Items from a data source:
==========
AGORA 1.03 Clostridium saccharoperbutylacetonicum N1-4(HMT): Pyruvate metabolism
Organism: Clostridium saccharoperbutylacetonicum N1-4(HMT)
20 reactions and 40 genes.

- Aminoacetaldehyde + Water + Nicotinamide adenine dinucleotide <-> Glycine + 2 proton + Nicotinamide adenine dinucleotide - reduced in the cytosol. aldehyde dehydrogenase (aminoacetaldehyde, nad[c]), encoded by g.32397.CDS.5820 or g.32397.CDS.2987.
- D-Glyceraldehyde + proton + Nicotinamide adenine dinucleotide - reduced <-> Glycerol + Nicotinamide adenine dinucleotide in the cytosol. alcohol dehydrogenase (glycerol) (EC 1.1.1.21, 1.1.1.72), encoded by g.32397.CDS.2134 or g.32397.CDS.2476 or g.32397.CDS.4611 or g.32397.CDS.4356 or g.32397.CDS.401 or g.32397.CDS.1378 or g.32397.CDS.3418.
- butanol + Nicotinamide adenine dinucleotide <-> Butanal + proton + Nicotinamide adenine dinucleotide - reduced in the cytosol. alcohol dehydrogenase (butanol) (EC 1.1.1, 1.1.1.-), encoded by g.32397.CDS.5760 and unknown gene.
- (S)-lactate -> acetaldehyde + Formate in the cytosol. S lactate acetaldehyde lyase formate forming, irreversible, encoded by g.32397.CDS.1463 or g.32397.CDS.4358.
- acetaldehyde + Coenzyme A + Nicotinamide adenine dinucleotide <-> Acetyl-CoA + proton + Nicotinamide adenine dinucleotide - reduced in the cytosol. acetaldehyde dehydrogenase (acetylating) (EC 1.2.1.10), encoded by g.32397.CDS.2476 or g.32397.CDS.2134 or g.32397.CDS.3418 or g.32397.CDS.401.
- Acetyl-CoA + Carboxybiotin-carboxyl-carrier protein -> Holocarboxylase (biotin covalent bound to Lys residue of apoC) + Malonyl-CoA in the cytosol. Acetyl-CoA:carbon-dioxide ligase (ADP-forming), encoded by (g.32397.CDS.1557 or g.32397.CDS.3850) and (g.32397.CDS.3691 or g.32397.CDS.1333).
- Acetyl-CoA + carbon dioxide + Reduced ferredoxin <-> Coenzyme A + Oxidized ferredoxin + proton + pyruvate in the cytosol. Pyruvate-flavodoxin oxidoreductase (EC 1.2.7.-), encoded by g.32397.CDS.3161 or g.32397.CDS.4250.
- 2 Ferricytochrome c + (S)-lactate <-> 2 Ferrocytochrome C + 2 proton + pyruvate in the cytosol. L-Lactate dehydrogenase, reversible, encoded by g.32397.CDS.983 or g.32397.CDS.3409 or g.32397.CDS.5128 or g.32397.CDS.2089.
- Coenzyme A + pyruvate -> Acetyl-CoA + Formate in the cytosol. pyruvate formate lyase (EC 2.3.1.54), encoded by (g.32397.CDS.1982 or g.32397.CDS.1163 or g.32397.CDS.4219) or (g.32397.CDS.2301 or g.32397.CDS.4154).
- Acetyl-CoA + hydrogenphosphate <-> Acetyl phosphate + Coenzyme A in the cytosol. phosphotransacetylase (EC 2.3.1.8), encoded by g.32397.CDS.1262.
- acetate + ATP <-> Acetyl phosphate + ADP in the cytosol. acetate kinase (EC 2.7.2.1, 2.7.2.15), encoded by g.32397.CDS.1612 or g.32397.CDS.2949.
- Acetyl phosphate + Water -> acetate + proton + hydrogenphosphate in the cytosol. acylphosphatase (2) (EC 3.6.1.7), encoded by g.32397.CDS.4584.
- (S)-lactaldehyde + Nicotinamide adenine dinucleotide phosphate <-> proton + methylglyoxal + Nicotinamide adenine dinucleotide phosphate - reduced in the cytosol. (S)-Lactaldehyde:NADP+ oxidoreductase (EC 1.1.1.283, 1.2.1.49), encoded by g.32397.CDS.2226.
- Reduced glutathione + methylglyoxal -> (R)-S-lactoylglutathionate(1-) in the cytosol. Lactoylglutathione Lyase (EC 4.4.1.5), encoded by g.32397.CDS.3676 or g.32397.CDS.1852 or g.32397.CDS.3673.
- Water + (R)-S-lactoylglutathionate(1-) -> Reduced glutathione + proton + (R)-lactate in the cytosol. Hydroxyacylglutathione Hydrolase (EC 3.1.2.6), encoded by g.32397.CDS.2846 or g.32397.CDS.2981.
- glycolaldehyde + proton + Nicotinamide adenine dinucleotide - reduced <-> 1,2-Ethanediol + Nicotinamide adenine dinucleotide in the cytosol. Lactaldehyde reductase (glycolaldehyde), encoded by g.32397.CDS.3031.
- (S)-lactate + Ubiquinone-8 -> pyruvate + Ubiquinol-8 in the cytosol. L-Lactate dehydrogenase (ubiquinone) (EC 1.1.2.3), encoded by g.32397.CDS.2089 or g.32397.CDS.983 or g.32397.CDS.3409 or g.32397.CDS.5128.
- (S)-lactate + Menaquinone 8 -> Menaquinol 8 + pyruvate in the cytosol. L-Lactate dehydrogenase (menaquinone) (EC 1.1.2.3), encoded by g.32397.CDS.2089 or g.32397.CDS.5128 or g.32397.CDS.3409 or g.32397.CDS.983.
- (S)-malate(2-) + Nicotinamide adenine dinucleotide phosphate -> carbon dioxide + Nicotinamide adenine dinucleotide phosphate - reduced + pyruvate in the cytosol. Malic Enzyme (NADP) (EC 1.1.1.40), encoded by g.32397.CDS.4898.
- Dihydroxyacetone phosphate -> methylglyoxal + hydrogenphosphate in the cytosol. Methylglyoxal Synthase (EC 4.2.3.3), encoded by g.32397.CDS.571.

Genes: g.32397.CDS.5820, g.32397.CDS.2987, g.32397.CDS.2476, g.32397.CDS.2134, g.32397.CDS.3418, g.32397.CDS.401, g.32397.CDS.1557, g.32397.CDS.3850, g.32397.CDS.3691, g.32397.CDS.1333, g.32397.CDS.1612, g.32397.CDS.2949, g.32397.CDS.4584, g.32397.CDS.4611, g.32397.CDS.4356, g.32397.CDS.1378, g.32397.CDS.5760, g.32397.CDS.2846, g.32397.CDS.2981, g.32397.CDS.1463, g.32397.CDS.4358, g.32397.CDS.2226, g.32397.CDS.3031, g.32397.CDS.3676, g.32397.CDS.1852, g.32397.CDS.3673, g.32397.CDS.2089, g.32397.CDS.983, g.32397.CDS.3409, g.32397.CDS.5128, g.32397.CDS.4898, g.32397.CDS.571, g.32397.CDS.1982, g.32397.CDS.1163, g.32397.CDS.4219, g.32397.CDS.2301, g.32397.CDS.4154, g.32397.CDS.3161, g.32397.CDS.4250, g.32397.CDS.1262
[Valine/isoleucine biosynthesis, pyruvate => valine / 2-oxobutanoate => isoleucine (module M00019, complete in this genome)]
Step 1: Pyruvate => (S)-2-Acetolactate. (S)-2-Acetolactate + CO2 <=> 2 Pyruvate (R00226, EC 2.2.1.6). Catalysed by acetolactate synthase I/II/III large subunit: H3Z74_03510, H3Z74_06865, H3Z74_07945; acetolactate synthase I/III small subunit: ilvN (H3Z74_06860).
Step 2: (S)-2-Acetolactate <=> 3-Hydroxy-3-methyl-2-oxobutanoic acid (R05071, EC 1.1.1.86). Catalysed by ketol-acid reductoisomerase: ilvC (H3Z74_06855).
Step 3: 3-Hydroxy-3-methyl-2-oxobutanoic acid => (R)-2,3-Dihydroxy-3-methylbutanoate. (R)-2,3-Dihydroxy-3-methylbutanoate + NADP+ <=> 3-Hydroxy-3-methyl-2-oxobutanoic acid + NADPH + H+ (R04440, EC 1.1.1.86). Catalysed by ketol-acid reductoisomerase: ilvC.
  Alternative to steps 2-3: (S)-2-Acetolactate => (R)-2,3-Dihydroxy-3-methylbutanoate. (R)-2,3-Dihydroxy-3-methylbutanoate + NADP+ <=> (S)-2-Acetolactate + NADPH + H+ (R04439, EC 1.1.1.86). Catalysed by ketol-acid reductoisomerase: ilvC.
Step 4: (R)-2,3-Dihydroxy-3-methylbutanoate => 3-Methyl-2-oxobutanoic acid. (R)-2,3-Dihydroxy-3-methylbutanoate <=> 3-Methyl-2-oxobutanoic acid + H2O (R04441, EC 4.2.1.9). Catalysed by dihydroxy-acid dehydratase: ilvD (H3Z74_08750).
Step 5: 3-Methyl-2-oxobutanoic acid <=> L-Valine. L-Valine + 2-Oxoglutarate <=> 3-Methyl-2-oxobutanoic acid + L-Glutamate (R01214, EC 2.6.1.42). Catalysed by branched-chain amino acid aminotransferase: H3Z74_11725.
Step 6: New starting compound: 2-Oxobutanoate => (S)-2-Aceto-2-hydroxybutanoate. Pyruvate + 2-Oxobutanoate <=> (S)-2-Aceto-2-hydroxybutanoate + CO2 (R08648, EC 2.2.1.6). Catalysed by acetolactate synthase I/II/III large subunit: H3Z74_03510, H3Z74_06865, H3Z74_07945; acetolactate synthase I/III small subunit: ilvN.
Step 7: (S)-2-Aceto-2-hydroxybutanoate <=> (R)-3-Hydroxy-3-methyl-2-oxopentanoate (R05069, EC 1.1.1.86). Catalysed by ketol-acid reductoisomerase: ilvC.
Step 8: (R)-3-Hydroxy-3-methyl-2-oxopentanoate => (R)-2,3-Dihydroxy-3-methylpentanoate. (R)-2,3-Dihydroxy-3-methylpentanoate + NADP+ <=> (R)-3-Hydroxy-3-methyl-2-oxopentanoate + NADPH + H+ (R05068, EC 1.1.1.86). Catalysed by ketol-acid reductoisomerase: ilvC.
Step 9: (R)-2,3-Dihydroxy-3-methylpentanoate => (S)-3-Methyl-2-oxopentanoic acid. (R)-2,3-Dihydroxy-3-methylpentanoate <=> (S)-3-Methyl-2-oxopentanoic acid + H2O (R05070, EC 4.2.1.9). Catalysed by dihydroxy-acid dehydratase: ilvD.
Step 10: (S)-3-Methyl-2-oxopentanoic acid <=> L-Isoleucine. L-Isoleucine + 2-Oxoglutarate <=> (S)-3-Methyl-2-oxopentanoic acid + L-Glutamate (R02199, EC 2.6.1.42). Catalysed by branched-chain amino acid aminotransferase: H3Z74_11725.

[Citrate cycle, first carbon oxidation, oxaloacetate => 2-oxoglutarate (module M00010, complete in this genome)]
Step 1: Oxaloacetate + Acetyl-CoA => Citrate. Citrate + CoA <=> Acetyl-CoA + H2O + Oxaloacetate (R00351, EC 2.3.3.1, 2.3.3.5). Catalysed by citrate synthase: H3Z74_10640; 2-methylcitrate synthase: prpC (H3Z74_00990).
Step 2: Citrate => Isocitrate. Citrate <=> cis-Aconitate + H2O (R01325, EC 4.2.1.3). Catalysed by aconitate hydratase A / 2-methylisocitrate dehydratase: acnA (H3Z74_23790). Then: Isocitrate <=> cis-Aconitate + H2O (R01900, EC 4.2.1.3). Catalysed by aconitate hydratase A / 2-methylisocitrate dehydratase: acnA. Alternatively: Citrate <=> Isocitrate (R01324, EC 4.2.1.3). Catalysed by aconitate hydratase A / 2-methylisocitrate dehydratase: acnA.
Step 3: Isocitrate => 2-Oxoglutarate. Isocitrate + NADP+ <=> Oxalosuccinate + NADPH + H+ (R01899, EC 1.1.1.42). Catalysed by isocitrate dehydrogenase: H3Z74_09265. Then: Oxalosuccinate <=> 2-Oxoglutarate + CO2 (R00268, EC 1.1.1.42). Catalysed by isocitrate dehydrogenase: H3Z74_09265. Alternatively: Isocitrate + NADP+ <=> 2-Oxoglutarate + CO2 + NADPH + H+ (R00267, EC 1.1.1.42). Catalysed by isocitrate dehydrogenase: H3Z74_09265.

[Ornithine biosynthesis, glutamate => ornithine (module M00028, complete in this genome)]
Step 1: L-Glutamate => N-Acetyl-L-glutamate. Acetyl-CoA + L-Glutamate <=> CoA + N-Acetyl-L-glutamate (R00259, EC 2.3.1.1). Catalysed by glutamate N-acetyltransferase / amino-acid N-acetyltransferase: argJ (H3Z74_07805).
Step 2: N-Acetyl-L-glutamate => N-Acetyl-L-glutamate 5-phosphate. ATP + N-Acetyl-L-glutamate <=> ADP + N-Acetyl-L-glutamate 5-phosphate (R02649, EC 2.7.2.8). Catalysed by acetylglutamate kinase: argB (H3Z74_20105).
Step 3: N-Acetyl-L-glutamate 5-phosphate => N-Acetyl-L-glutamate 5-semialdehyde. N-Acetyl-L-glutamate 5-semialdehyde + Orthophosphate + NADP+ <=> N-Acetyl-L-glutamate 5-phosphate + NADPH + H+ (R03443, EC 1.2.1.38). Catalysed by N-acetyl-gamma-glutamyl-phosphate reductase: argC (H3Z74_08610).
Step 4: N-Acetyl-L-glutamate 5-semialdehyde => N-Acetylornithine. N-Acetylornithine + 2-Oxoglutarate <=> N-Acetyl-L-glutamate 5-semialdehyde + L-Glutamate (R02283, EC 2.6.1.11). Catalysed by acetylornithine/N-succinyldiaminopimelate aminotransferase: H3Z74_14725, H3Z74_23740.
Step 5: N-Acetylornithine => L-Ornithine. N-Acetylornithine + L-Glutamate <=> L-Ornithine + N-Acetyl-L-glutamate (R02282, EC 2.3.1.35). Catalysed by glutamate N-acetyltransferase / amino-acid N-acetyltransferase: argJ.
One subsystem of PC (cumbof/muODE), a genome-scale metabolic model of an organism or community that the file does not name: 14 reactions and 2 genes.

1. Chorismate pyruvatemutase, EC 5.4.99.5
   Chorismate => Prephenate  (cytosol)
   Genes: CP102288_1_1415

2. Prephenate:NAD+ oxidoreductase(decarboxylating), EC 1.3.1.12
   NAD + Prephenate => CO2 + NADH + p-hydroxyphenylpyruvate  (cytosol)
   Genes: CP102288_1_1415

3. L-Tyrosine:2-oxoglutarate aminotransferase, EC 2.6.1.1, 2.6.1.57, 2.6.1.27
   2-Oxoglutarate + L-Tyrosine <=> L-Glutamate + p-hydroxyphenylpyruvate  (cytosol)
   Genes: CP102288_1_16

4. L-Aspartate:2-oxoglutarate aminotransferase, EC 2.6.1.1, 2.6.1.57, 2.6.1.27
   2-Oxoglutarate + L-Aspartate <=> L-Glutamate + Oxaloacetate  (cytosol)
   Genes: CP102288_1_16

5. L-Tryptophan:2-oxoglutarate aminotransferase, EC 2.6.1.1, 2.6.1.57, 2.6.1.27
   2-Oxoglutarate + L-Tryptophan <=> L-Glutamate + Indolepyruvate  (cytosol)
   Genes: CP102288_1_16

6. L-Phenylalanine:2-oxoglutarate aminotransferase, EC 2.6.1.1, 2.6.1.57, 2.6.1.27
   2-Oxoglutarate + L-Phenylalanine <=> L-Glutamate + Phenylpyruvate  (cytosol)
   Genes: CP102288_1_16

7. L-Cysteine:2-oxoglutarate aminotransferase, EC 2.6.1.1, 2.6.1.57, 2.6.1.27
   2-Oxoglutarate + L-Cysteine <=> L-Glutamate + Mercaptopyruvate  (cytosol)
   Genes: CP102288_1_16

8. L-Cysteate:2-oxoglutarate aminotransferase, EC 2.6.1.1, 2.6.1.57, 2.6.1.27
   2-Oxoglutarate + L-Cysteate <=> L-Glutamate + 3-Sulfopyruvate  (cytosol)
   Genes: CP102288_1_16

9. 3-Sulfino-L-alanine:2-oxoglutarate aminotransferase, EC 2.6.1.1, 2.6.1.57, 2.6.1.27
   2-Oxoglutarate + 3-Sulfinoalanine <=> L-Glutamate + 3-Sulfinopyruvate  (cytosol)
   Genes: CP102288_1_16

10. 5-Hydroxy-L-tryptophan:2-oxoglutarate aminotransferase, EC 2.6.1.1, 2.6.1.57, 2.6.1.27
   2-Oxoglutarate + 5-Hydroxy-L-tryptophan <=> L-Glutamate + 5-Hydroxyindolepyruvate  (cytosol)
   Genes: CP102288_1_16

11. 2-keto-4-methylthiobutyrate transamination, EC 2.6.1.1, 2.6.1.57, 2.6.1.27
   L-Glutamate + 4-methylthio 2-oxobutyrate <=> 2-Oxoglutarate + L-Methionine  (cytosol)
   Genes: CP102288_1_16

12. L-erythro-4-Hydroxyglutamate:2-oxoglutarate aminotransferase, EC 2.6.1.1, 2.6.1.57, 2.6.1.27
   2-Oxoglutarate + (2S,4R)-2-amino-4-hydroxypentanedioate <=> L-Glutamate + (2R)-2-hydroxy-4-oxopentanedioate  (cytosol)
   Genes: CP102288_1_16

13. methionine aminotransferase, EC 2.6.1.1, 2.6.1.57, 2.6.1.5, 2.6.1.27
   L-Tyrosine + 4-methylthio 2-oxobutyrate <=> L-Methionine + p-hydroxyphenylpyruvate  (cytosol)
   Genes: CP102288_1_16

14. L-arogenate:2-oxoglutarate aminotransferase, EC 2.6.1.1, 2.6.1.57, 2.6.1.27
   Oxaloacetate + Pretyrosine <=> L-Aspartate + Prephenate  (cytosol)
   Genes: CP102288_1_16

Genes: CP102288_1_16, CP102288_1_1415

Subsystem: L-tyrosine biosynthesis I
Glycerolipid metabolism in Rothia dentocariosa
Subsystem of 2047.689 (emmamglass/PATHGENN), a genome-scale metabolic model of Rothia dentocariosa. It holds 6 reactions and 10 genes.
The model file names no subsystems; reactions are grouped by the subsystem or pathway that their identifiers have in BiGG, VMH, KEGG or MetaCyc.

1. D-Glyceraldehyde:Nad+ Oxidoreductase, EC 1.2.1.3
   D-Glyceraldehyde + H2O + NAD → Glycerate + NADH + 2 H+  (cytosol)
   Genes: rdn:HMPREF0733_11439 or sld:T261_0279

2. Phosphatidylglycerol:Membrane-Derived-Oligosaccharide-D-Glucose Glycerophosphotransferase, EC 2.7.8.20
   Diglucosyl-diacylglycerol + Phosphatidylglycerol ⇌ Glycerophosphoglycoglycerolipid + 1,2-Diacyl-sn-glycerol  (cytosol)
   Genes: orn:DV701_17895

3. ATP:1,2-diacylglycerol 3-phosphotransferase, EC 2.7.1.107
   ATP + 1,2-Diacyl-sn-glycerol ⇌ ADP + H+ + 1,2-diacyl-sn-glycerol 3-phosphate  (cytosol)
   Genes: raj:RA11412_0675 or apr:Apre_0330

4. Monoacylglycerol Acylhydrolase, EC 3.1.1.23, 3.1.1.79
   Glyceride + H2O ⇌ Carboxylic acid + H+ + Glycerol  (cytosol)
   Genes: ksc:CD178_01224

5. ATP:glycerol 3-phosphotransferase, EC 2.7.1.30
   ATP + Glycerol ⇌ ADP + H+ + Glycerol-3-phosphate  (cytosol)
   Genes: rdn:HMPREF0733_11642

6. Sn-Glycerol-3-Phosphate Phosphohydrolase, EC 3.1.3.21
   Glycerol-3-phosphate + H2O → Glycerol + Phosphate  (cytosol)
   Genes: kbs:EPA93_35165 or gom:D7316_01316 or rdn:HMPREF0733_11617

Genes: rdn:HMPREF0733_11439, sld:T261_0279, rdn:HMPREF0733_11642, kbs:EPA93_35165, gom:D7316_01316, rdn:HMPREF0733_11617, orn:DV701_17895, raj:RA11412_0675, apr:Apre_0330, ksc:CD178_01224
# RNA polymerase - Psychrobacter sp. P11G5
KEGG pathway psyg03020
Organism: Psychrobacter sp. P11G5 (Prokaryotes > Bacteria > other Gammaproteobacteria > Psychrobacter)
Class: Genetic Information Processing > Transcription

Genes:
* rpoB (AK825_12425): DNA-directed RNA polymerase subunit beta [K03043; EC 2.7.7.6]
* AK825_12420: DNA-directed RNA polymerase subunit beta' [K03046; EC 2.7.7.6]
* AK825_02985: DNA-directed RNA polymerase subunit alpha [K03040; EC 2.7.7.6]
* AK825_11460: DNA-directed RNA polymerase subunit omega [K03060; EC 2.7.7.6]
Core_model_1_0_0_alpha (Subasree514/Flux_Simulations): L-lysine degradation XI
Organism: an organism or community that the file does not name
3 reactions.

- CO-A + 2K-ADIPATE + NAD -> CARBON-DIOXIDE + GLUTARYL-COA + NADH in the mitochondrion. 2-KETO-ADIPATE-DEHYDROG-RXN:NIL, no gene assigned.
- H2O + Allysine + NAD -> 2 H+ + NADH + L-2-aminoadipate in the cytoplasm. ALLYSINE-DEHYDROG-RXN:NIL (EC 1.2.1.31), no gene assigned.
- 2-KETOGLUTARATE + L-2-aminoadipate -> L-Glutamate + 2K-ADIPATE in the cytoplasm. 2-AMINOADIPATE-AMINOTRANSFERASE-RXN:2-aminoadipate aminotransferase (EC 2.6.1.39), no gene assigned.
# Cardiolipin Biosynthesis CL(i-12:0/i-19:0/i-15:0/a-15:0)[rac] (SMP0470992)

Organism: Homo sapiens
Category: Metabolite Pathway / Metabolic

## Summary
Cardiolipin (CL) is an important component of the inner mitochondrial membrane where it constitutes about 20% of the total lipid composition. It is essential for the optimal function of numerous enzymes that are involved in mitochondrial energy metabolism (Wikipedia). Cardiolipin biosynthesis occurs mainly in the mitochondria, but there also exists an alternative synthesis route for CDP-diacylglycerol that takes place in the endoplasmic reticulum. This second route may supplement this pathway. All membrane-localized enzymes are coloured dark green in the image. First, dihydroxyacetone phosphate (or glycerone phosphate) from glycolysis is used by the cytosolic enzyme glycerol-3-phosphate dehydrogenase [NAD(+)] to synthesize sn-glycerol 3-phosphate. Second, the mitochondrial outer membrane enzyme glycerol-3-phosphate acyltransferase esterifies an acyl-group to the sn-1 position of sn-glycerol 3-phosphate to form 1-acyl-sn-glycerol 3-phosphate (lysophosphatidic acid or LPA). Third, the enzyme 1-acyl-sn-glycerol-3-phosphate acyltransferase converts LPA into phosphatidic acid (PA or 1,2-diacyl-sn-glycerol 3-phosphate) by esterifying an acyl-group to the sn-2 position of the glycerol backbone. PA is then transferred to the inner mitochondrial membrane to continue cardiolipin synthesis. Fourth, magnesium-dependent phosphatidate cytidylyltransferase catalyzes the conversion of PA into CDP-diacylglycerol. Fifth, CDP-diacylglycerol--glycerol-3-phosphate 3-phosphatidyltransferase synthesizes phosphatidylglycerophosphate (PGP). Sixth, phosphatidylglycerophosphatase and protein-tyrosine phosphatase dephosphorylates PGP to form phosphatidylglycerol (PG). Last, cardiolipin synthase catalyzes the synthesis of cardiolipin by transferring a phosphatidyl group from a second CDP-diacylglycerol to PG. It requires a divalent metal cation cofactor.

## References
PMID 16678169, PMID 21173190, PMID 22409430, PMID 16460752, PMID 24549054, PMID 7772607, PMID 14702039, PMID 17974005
==========
What you are asked to do: Which lines in the records above contain the word "Psychrobacter"? Return each of them.

Output of the exercise:
# RNA polymerase - Psychrobacter sp. P11G5
Organism: Psychrobacter sp. P11G5 (Prokaryotes > Bacteria > other Gammaproteobacteria > Psychrobacter)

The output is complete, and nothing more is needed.